* **Goal of the exercise**:
Could you return the lines below exactly, from the first line up to and including the line that holds "2-oxoadipate + CoA"?

===============

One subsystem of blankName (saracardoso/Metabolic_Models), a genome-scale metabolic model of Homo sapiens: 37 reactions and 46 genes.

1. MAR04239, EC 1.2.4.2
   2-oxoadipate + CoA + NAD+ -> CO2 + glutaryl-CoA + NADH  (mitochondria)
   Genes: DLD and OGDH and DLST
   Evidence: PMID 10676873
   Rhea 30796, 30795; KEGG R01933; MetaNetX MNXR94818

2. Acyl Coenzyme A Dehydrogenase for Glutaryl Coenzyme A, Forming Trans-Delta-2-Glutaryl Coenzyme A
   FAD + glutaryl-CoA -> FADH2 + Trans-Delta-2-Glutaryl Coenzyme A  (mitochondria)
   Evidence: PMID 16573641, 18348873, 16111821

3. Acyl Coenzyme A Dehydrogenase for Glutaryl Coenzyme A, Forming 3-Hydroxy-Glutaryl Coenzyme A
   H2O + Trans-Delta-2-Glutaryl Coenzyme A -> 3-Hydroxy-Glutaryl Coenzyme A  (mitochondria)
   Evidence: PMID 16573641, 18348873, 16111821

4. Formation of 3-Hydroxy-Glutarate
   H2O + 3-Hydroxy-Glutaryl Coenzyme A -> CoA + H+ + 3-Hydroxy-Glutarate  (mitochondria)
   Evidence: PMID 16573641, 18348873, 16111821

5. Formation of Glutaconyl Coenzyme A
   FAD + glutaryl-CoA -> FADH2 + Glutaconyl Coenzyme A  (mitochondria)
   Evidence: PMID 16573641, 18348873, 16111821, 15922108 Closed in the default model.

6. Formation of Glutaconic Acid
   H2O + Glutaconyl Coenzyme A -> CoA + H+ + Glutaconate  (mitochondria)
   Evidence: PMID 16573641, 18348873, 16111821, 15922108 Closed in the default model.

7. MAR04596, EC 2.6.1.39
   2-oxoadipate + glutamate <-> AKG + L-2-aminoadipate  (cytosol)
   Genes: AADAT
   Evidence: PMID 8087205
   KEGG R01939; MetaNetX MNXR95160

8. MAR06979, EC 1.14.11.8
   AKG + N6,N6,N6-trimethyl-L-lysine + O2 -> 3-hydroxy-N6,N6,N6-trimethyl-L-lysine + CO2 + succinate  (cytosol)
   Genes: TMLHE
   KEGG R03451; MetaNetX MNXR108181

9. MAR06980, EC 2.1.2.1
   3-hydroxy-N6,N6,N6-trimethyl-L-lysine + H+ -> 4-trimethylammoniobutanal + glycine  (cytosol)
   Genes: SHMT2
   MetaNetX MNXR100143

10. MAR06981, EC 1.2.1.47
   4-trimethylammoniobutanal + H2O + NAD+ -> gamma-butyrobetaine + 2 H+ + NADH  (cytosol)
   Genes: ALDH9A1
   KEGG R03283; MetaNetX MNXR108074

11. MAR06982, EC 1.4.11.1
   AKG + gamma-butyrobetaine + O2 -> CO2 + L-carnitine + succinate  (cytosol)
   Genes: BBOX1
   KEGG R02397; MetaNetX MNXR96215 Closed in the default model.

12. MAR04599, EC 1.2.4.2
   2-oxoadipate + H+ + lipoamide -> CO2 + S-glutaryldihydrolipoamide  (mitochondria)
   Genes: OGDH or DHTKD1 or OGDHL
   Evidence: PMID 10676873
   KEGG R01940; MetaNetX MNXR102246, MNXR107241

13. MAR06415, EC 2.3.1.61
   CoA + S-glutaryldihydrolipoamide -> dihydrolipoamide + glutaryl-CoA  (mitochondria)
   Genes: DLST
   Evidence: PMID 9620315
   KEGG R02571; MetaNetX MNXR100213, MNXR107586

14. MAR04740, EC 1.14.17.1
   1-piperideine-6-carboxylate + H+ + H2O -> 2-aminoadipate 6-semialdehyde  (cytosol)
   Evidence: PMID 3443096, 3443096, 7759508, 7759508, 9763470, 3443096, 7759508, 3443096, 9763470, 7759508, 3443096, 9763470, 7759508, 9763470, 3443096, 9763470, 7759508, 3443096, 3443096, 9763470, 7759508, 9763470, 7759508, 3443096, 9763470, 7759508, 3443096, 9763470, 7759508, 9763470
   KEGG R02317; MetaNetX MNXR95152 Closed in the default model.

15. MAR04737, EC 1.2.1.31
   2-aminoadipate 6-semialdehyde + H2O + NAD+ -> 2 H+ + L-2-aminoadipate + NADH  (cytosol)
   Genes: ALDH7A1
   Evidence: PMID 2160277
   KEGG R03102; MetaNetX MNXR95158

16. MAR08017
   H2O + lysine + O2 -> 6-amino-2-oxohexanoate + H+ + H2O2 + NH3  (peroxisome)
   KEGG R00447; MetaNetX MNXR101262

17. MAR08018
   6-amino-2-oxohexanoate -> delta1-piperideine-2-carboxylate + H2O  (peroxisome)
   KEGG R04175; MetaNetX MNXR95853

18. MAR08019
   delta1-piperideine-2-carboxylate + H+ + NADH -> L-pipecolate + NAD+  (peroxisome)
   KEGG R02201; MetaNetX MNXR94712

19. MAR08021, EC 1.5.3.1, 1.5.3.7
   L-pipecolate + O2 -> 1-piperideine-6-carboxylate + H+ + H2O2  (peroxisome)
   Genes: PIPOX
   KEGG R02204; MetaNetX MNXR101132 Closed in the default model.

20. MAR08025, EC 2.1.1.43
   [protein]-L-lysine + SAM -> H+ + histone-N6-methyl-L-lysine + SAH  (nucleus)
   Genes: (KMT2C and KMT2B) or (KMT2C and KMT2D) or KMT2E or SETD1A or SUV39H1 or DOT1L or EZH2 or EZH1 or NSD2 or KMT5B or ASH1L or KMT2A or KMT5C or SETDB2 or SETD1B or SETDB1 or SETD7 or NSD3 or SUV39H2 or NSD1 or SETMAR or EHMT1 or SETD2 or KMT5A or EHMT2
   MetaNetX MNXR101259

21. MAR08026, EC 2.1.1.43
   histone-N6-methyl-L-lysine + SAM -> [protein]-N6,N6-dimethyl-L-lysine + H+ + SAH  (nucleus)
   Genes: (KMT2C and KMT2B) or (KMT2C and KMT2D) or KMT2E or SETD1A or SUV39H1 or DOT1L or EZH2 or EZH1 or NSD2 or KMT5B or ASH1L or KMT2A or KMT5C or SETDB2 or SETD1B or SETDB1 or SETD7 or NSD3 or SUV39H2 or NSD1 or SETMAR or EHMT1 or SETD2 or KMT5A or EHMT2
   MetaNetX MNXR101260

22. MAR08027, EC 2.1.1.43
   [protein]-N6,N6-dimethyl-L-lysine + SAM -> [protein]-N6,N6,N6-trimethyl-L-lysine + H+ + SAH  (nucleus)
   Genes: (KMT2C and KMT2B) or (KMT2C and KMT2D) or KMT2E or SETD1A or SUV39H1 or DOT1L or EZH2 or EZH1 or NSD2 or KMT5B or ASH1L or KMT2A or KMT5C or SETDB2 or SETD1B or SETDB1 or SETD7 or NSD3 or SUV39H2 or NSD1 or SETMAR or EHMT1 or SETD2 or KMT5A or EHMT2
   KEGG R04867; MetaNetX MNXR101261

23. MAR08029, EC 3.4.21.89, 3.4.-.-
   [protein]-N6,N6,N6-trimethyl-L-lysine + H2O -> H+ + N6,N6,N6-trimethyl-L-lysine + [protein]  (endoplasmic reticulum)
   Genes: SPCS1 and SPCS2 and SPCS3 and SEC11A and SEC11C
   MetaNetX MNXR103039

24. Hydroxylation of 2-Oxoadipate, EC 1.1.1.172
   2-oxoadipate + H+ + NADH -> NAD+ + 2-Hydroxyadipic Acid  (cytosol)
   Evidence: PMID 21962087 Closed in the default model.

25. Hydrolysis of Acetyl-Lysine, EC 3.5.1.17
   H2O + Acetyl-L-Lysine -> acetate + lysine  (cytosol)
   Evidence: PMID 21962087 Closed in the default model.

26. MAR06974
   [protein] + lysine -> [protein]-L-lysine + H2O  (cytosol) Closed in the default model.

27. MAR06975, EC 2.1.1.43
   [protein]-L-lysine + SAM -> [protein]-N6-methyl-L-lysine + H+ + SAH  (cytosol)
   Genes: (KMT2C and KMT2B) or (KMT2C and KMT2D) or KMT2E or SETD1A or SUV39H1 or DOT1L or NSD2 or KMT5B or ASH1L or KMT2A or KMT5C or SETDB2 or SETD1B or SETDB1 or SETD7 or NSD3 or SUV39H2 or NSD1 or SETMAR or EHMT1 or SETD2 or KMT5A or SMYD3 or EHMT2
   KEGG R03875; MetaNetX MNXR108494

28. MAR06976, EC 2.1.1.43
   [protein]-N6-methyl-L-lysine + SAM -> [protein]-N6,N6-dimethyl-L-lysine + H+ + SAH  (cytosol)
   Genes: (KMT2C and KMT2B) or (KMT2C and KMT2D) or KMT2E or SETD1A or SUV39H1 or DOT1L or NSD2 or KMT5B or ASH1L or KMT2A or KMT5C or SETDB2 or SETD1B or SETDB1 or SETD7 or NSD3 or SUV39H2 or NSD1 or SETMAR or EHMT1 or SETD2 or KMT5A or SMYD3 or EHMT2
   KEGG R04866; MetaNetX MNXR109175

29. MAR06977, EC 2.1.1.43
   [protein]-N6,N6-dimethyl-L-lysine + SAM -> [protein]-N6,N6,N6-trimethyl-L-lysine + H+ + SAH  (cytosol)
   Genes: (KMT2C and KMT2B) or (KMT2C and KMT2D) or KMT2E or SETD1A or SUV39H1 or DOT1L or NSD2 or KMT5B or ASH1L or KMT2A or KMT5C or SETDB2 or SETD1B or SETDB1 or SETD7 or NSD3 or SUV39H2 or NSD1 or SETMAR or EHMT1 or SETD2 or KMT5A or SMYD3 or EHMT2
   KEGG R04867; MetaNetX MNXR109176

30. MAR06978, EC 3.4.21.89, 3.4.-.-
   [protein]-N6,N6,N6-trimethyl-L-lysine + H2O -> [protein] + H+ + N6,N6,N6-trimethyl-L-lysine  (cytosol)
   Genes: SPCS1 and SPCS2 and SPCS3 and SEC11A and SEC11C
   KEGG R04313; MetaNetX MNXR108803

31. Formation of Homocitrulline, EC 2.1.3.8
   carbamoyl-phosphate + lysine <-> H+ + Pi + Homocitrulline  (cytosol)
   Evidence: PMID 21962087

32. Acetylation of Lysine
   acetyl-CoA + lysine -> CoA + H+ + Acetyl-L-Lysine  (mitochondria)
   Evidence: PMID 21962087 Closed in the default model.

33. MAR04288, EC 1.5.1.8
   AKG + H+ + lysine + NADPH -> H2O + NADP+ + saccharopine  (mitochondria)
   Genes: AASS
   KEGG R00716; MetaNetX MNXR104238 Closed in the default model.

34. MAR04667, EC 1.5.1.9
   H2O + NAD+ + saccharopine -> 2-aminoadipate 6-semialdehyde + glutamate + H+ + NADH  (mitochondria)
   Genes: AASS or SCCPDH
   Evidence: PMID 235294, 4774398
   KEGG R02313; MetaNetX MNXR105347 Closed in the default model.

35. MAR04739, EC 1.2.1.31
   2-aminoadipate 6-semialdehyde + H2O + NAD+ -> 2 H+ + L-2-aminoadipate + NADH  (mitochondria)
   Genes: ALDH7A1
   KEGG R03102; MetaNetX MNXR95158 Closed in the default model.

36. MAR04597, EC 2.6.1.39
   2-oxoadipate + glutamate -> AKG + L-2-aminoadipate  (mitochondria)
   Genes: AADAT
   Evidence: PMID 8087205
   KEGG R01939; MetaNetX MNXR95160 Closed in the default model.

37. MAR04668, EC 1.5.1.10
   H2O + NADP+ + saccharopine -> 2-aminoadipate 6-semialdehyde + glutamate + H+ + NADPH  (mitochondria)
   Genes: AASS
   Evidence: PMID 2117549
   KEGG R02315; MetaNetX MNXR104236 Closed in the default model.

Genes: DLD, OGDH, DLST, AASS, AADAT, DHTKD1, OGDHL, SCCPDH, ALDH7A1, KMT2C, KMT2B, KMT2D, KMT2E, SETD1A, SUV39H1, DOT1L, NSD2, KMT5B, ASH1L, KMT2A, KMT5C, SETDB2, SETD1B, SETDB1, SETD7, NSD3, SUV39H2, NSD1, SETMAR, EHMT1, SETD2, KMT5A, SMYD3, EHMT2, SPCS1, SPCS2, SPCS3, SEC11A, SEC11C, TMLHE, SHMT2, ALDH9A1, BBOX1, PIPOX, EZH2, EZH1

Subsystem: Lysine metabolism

===============

* **Answer for this exercise**:
One subsystem of blankName (saracardoso/Metabolic_Models), a genome-scale metabolic model of Homo sapiens: 37 reactions and 46 genes.

1. MAR04239, EC 1.2.4.2
   2-oxoadipate + CoA + NAD+ -> CO2 + glutaryl-CoA + NADH  (mitochondria)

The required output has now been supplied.